Technical Interviews Reject the Wrong Engineers

Tacit Knowledge, Reasoning, and Communication

  • Several comments stress that much engineering skill is tacit: recognizing patterns, sensing problems, and maintaining situational awareness.
  • Disagreement on whether “articulating on the spot” is the job:
    • One side: communicating technical reasoning in real time is core to the role.
    • Other side: clear articulation follows from deep understanding; forcing instant explanation in high-pressure settings mismeasures real ability.
  • Some argue good engineers often need time alone to think and return later with solid plans, not instant solutions.

Interview Formats and Tone

  • Proposed “experienced” interview: candidate gets time to present how they’d advance the company’s goals, followed by technical probing.
  • Pushback that adversarial framing (“we’ll judge you”, “as we see fit”) increases anxiety and harms signal; suggestions to reframe as collaborative scrutiny of tradeoffs.
  • System design and take-home exercises are widely known:
    • Supporters say they map better to real work and can emphasize collaboration and communication.
    • Critics note candidates often complain about long take-homes as “free work,” and interviewers become over-familiar with problems, misjudging how “obvious” solutions really are.
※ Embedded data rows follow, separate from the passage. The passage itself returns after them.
# polycystic ovary syndrome DOID-11612 human GSE48301 sample 818

Organism: Homo sapiens
Source: Enrichr library Disease Perturbations from GEO
Set type: genes differentially expressed in disease samples or models against controls
Resource: http://www.ncbi.nlm.nih.gov/geo/

Up-regulated or higher (222):
C9orf153, USP44, OR7E5P, CHORDC1, ANKRD20A12P, TIFA, AXIN2, GHSR, RGS2, GDF9, LOC613037, LINC00310, SPATA31G1, SNORD26, SNORD20, TLE4, H1-6, SNORD52, OVGP1, IRF1, S100P, IFNK, ANKRD20A11P, CYLD, HMBOX1,
CLCA4, SPRR3, ERO1B, C1orf21, HYCC2, TNFSF10, CD274, SNORD30, ETV5, LRRN1, GPR84, FBXO32, OR1F2P, GLI3, SNORD116-9, NPIPB9, COLCA1, LPAR1, RNU2-1, NPIPA1, CACNB2, TUBB2A, ABCA1, ZIM2, CIART,
PLAGL1, TSPAN8, SNORD82, KIAA1549L, SNORD4B, PDK4, SCN2A, HIVEP1, HIVEP2, RGS4, BHLHE41, FLJ27255, DDX43, VLDLR, SNORD78, SNORA20, ZBTB20, NPY6RP, COL6A6, SNORA75, NFKB1, SNORD29, USP32P1, VLDLR-AS1, PEG10,
PRECSIT, MAL, SNORD46, RPL21P44, LSMEM1, CXCL10, SEMA3A, CYB5D1, SNORD115-24, MAL2, USPL1, ORM1, STARD5, SNORD57, SNORD28, GARIN4, CXCL8, ETV1, SNORA29, BTG2, NFKBIZ, GADD45B, PLK2, TSPYL2, FLJ45248,
MYOT, ICAM1, XAF1, DNAJB4, ZNF442, NR1D1, ORM2, H2AC4, ROBO1, RNF152, JMY, ELOVL7, CRYBA1, CAMK2N1, S100A9, PER3, EGR2, HSPA1L, LOC100127951, MXD1, CTSV, SGIP1, SLC9A8, OCLM, SNORA30,
LOC100134822, SLPI, REP15, PTGR1, AMPD1, ANKRD20A2P, TMEM47, PLXDC1, PPM1N, IL36R, CCDC144CP, CEACAM7, USP38, OTUB2, POLG2, NPIPB3, PTN, ATP1B2, SEMA3E, BIRC3, ANKRD20A4P, NXF1, SNORD43, CD83, RAD9B,
CLCN5, LOC100507388, CHL1, NR4A3, LINC00328, KIF21A, MIR19B1, CCL2, MIR29C, LCN2, LRP2, TMPRSS11B, GP1BA, PPP1R9A, KRT15, STAM, ARHGAP12, H2BC12, HLF, EIF5, SNORD50A, DNAJB1, NR1D2, OR2B2, TULP2,
PYGO1, KRT13, CXCL17, PKD1P1, SLC19A2, C1QTNF9, GFPT2, LGR5, UBD, NOTCH2NLA, NT5E, KIAA1143, TTC21A, SLC10A1, REL, SRSF12, SPRR2A, MUC21, DEFB109B, CXCL2, IDI2, H4C15, MAFB, DNAJA4, MIR147B,
TCF20, JUN, HSPA6, S100A8, EXPH5, CACHD1, SNORA5A, GJB7, EGR1, TMPRSS11D, ANO1, ANKRD20A1, GRIA4, POLR1HASP, EGR3, TNFAIP3, CA2, SNORD14E, LETM2, HEXIM1, ANKRD20A3P, ST8SIA6

Down-regulated or lower (378):
A2M, ABRACL, ACOT9, ACTA2, ACTG1, ACTN1, ACTR1A, ACYP1, ADAMTS5, ADGRL4, ADH5, AKR1A1, ALDH18A1, ALDH1A1, ANGPTL2, ANLN, ANXA2P1, ANXA2P2, AP2M1, APOLD1, ARF4, ARHGAP11A, ARHGAP18, ARHGEF6, ARL5A,
ARPC1A, ARPC3, ASPM, ATL3, ATOX1, ATP5F1A, ATP5F1E, ATP5F1EP2, BCKDHB, BIRC5, BLVRA, BRIP1, BUB1, BUB1B, BUB3, C12orf75, C1orf198, C5orf22, CABCOCO1, CARD16, CAV1, CAV2, CCNA2, CCNB1, CCT5,
CCT7, CD9, CD93, CDC23, CDC45, CDC50A, CDH11, CDH2, CDH5, CDHR3, CDK1, CDKN3, CENPF, CENPI, CENPW, CEP55, CES1, CFAP126, CFAP144, CFAP263, CFAP95, CIMIP1, CLIC1, CLPTM1L, CMPK1,
COL14A1, COL21A1, COL5A2, COMMD10, COPG1, COPS6, COPZ2, COX14, COX5B, CPE, CROT, CRYAB, CRYZ, CSNK2B, CSRP1, DCN, DCTN2, DEPDC1, DEPDC1B, DHFR, DHPS, DHRS1, DHRS3, DIAPH3, DIO2,
DLGAP5, DNAJC15, DOCK11, DPYSL2, DYNLT1, DYNLT2B, EBF1, EBPL, EDIL3, EDNRA, EEF1AKMT1, EFCAB11, EFEMP1, EFTUD2, EIF2AK1, ELOVL1, ENDOD1, ENO1, ESM1, F2R, FAM216B, FAM229B, FAT4, FBN1, FGF7,
FGF7P6, FLI1, FLNB, FLT1, FN1, GAFA3, GAPDH, GBP3, GEMIN6, GET1, GFM1, GFPT1, GHITM, GIMAP4, GINS1, GNB4, GNG11, GPX8, GSTO1, GSTP1, GTF2A2, GTF2H3, H19, H2AC8, H3C11,
HACD4, HLA-DRB3, HMCN1, HMGN3, HMMR, HPRT1, IER3IP1, IFI27, IFT25, IFT43, IFT46, IGFBP3, ILF2, INS-IGF2, INTS13, KARS1, KDELR2, KIF11, KIF15, KIF23, KIF4A, KLHL6, KNL1, LAMA4, LAMB1,
LDB2, LDHA, LGALS1, LINC01560, LMAN2, LOC1720, LOC285847, LOC388022, LOC653653, LOX, LRRC28, LSM6, LSM7, LTBP1, LYVE1, MAD2L1, MALL, MAOB, MATN2, MBNL2, MCM3, MDH2, MED28, MEF2C, MELK,
MGP, MIF, MIPEP, MKI67, MMRN1, MOSPD1, MOSPD2, MPZL2, MRAP2, MRPL20, MRPL47, MRPL50, MTCH2, MTERF3, MTHFD1, MTLN, MTMR6, MYCT1, MYL12A, NANS, NARS1, NCAPH, NDC80, NDUFA11, NDUFA2,
NDUFA8, NDUFB6, NEK10, NIP7, NLGN1, NME1-NME2, NMT2, NOP10, NR5A2, NSF, NUDCD1, NUF2, NUP37, NUP43, NUP93, NUSAP1, OAZ1, OGN, ORMDL1, ORMDL2, OVOS2P, P3H2, P4HB, PAK2, PALMD,
PBK, PCDH18, PCMT1, PDE3A, PDLIM1, PDLIM5, PECAM1, PGAM4, PGK1, PLAAT3, PNPT1, POGLUT2, PPIC, PPP1CA, PPT1, PRC1, PRDX1, PRDX3, PRDX4, PRDX5, PRKDC, PRPS1, PRSS23, PSD3, PSMA2,
PSMA5, PSMA6, PSMB3, PSMB5, PSMB9, PSMD8, PSME3, RACGAP1, RAD51AP1, RANBP1, RAP1GDS1, RBX1, RGS10, RHOBTB3, RNASE1, RP2, RPN2, RRM1, RRM2, RSPH1, RSPO3, RSU1, RTL8C, RUMY1, RUVBL1,
RXFP1, RYR2, SAMM50, SARS1, SEC14L1, SEC23A, SEC61A1, SEC61B, SELENOW, SERPINA5, SERPINE1, SFRP4, SHCBP1, SLC26A2, SLC2A3, SLC35A5, SLC35D2, SLC39A11, SLFN11, SMIM30, SNORA56, SNORD102, SNORD114-2, SNORD116-2, SNORD116-6,
SNORD1C, SNORD45A, SNORD73A, SNRNP27, SNRNP40, SNX7, SPARC, SPARCL1, SPC25, SPP1, SPPL2A, SPTSSA, SQLE, SRGN, ST8SIA4, STEAP4, STT3A, STX2, STYXL1, TAGLN, TALDO1, TES, TGFBI, TIMMDC1, TLL1,
TM4SF18, TMEM14C, TMEM230, TMEM45A, TMEM67, TMTC1, TOP2A, TOX, TPD52, TPD52L1, TPX2, TRAPPC1, TRAPPC4, TRMT112, TTK, TUBB, UBE2T, UCHL3, UQCC2, UQCR10, UQCR11, VBP1, VGLL3, VPS25, VWF,
WARS1, ZBBX, ZNF271P

Study: GSE48301
BRD-K79090631_CGP-60474_A375_24_h_0.04_um
Homo sapiens, Harmonizome dataset LINCS L1000 CMAP Signatures of Differentially Expressed Genes for Small Molecules

Set type: small molecule perturbation
Association: gene-small molecule associations by differential expression of gene following small molecule perturbation
Measurement: gene expression by L1000 assay

Increased expression (424):
ARAP2, TBC1D9, GPX3, LOC283683, EXPH5, IER5, IFIT2, GAS1, SRSF11, SERPINA1, TCF21, CALD1, KLF2, SMYD3, KDELR1, CXCL13, CDKN1C, NR4A3, RAI2, FCER1G, CCL4, IER3, GADD45B, DUSP5, XAF1,
GSTA4, ABHD4, TFPI2, BHMT2, FHL2, EGR1, CDH11, PCOLCE2, CXCL9, SLC1A3, RBP1, CKB, PLA2G15, CES1, PJA2, OLFM4, CD320, TRIM8, CXCL10, GDF15, ZNF7, ZFR, SELENOP, TIPARP, PCP4,
ESR1, RALA, LRRC8D, GUCY1B1, CDKN1A, TRH, COL1A1, DHRS2, ALDH5A1, PTPRD, ASPN, MXRA5, ORAI2, KCTD5, MICB, ATM, ARPP19, SNHG32, H2BC12, SERPINB5, HLA-DOB, NCAM1, RSL1D1, TKTL1, TSPAN1,
TRAPPC6A, CADM1, COL4A5, CAV1, SIDT2, RABGGTB, GPM6A, DYRK3, LAPTM4B, TSKU, FOSL1, PEG3, GALNT12, ADCY1, NELL2, ELN, ORM1, DNPH1, PRKAR2B, CD93, BTG2, SCML1, NR4A2, CDKN2C, FOSB,
SCG5, FAS, RHOC, ME2, CLTB, RETREG1, DUSP10, SKP1, PDK4, MT1E, LAMP5, RRAD, GSTM3, PALLD, ID4, CHMP1B, AMFR, ZNF410, ADAMTS1, ARHGEF3, TBP, PTGS1, ID3, HBEGF, CYP2B7P,
COXFA4L2, SPARCL1, BAX, IGF1, CCDC6, ATP1A2, TICAM1, NUDT9, SHC1, SULF1, HEG1, FJX1, MINDY1, SESN1, LGALS2, DNAJB2, PNMA1, GGT1, PTN, C1orf54, SDC2, SOX9, CILP, RAMP1, PSTPIP2,
SERPING1, GULP1, CD48, NID2, HSPB8, CXCL11, NUPR1, ADD3, ENPEP, PDIA3, ELOVL5, AREG, CD1C, SLC12A8, GPX1, PHLDA2, RAB11FIP1, APOC2, ECHDC2, CITED2, SMAD4, RRP12, TSPAN7, ZNF468, RASGRP1,
NR4A1, SORD, MAFF, REG1A, TRIM22, CES2, COPS7A, IL6ST, CYRIA, MDM2, MAPKAPK3, ZFPM2, MT1G, DDB2, TYROBP, NHERF1, PARM1, WT1, FBLN1, HLA-DPA1, HSPA1A, UCHL1, HERC5, GOLGA8A, GAB2,
ADH1B, CSRP2, COL21A1, SLC6A12, COG5, EGR2, PLAC8, EID1, PRKCB, EMP3, TRBC1, LEF1, INHBA, DRAP1, ATP2B1, EDNRA, MN1, FLNA, SERPINE1, CD55, CDC42, PAX6, MAOA, CLGN, HLA-G,
TNFAIP8, DUSP1, RRS1, 1060P11.3, CTSZ, AOX1, HP, DNAJB9, TRIO, GLUL, CD47, DEPTOR, PPIF, BEX4, IRS2, TIGAR, BAG2, RPS27L, PDLIM5, CCNA1, MAMLD1, LTBP1, COL6A3, SCG2, CCDC92,
PEG10, ANKRD10, ADH5, CCND2, LCP2, ZNF264, H2BC5, DUSP14, RPL36, TMED2, KDM4B, COL2A1, TOMM34, ATP5MJ, EFEMP1, MT1F, HMOX1, LRRC17, CCL8, DUSP6, TFF1, ZSCAN18, GLS, STIMATE, BHLHE40,
SDC4, MMP7, TBC1D9B, LY86, NMT2, SLC30A1, GUK1, JUNB, FAM171A1, TTC3, NTM, SHTN1, RALGDS, S100A2, TENT5A, AHCY, HLA-C, BBOX1, FDXR, FOXF1, FOLR1, PRAME, GPC1, ASCC3, EPHX1,
EGR3, ELL2, GREB1, CFLAR, GBP1, AQP1, CXCL2, NGRN, UFM1, CHI3L1, COLEC12, G0S2, CPM, GUSBP3, HMGN5, EMP1, HLA-F, H1-2, SLC2A10, IGFBP2, CTNND2, MSN, CYFIP2, ICAM3, CSPG5,
PRDX4, ENO2, EPB41L3, CPE, FOLH1, SOX17, HSP90B1, IFITM1, FAM131A, IDH1, LIMK2, ITM2A, PDZK1, UCP2, GLT8D2, SERPINB2, RNMT, CCL20, LOC100505650, LDLRAD4, H2AC6, SNAI2, FGL2, CLU, RGS5,
STC1, CCN1, BEX1, FLRT2, PER2, MEIS1, TRIAP1, ATF3, GHR, SDC3, TPD52, EZR, PRKCQ, TNFSF4, PMAIP1, MNT, XIST, CPVL, TCF4, PHKA1, RSAD2, PTP4A1, ASS1, ASMTL, FRS2,
FMO2, GADD45A, TPP1, EPPK1, STAR, H2AC25, PLPPR4, KCNJ2, MYC, GNAL, RGS4, MSRA, LYPD1, DACH1, TFF3, CA12, CHAC1, GPR183, WLS, DMTF1, NUCB1, ZNF331, LGALS4, CERS6, CFI,
F3, RHOBTB3, ISG15, MMP9, ALDH1A2, FGFR3, GATM, LYN, BBLN, EEF1A2, IL1R1, VPS28, AMOTL2, MDFIC, PFKL, TNFRSF10B, JUND, ZMAT3, TMEM259, ACKR3, PLA2G2A, IDO1, P4HTM, TIMM9

Decreased expression (302):
TMEM97, DLC1, ZNF395, GPATCH8, SPINK1, FABP7, SPC25, PPP3CA, GINS1, APOD, CD36, AKAP1, CST7, OAS1, POSTN, KCNN4, PTPRZ1, TLR4, CBX3, TGFBR2, HSPA8, TRIM29, PSMG1, SUV39H1, MSH2,
S100P, SNRPB2, DHFR, POLE2, HSD17B11, NTS, PACSIN3, ITGBL1, PUF60, COL1A2, FSCN1, SFN, TOP2A, S100A7, CTSH, CA2, AKR1C2, MKI67, FGB, GTPBP8, NRP1, GDI2, SYNM, MARCKSL1, IGHM,
TUBB2B, DLGAP5, TFAP2B, MFAP2, KRT5, TPM1, TUBB4B, RIN2, GLRX, VCAN, WASHC4, SORL1, ANOS1, NUP62, NFATC3, CEACAM1, KIF20A, KIF15, NOP56, XPO7, LTF, HK1, TYMS, TMEM50A, PBK,
NEFL, DCN, PLK1, SNRPB, HMGB3, TACC2, RASSF2, CPA3, ITGA6, KLK5, STMN1, SORBS2, OIP5, TMPO, CDC25B, POU2AF1, JADE2, SPARC, CD164, SPRR1A, TOB1, KRT23, JCHAIN, KRT6B, KRT7,
NUSAP1, WNT5A, PPP2R3C, CSGALNACT1, ACSL1, SPOCK1, KIF23, TXLNA, CCNB2, SPTBN1, ENPP2, PDE4D, PNP, SMC4, PKP1, ELF5, TXNIP, MYH10, CKAP4, BRCA1, GPSM2, SPRR3, QPCT, PLIN2, CIT,
CEP15, S100A8, COL3A1, S100A12, SLIT2, S100A9, MCM3, HMMR, KIF4A, PI3, JAG1, CD24, ATP1B1, LGR4, TUBB2A, ASPM, MMP12, FASTKD5, NES, SLC38A2, CTBP2, IGFBP4, UBE2C, TCN1, PTX3,
KRT17, DNAJB1, PLS3, POLA1, CD9, C2CD5, PALMD, RAE1, C4BPA, MAPKAPK2, DDX17, HOPX, CXCL12, CENPA, CXCL5, RBM3, ZDHHC7, SLC16A3, NASP, ID1, SMYD2, CSTA, UGP2, SLC12A2, COL5A2,
RRM2, NEDD9, PXDN, RFC3, ARG1, SEMA3C, RBM34, HSPH1, FABP5, SYNE3, AKR1C1, IGFBP1, PTPN12, ADGRG6, KIF11, ERBB3, IDH3B, CCNB1, DKK3, TBC1D4, GABRP, SYNCRIP, JUP, KLK11, GPX2,
NEBL, CEACAM6, FHL1, VOPP1, SCRG1, PFKP, CHI3L2, IL13RA2, YKT6, TTK, DEK, HAL, ACSL3, TYRP1, OAT, ASXL2, RPS11, HELLS, HPGD, MET, TNS3, CALML5, MELK, HMGB1, BIRC5,
CDC20, RAB15, AMIGO2, SLC26A2, ATP1A1, TMX4, CCNA2, TM9SF3, DDIT4, KLK6, PLBD1, GPNMB, DUT, DNMT3B, SLC1A1, HSD17B2, MAGEA4, CENPF, PCNA, KRT14, IGL, NFIB, IGF2BP3, TBL1XR1, TOP2B,
PCSK1, CBX1, MYH11, DPH2, PSIP1, KLF5, PRPF4, CEACAM5, COX7B, MICU2, PMP22, EREG, DPYSL2, PSCA, JMJD6, ATF5, ATMIN, ZMYM2, FOXC1, SHB, NAV2, MYBPC1, TUBB3, BUB1, LOXL2,
H1-0, CCNF, CEMIP2, KPNB1, LEPR, RNPS1, NRN1, SMARCA5, FCGBP, HOXB7, SDC1, DNAJB6, TUBB, CD58, FERMT1, PDS5A, CYB5R2, PTGDS, UBAP2, FGG, HAS2, VGLL4, KCNS3, LBR, AURKB,
SLC5A3, IDI1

Length, Bureaucracy, and What Interviews Select For

  • One camp argues 2–3 hours and multiple rounds are reasonable, especially for highly paid roles; effort filters for motivated candidates.
  • Another camp sees long, multi-step processes as “hoop-jumping” that:
    • Filters out strong but non-desperate engineers.
    • Signals organizational slowness and bureaucracy.
  • View that interview design inherently selects for certain attributes (tolerance for bureaucracy, stress performance, etc.) rather than pure competence.

Experience-Based vs Coding Challenges

  • Many advocate deep dives into past projects: role, decisions, tradeoffs, business impact, and architecture.
  • Others warn this overweights “failed up” candidates and smooth talkers; interviewers can’t reliably validate claimed contributions.
  • Coding/whiteboard interviews are criticized as low-correlation with job performance, yet defended as one of the few tools to detect basic skill when credentials and tenure aren’t trustworthy.

AI’s Influence

  • Some interviewers report candidates struggle with complex problems without LLMs.
  • Suggestions include:
    • Letting candidates use AI and evaluating problem decomposition, requirement analysis, and code review.
    • Emphasizing verification, testing, and tooling over raw manual coding.
  • Unclear consensus on how much AI assistance should be part of evaluation.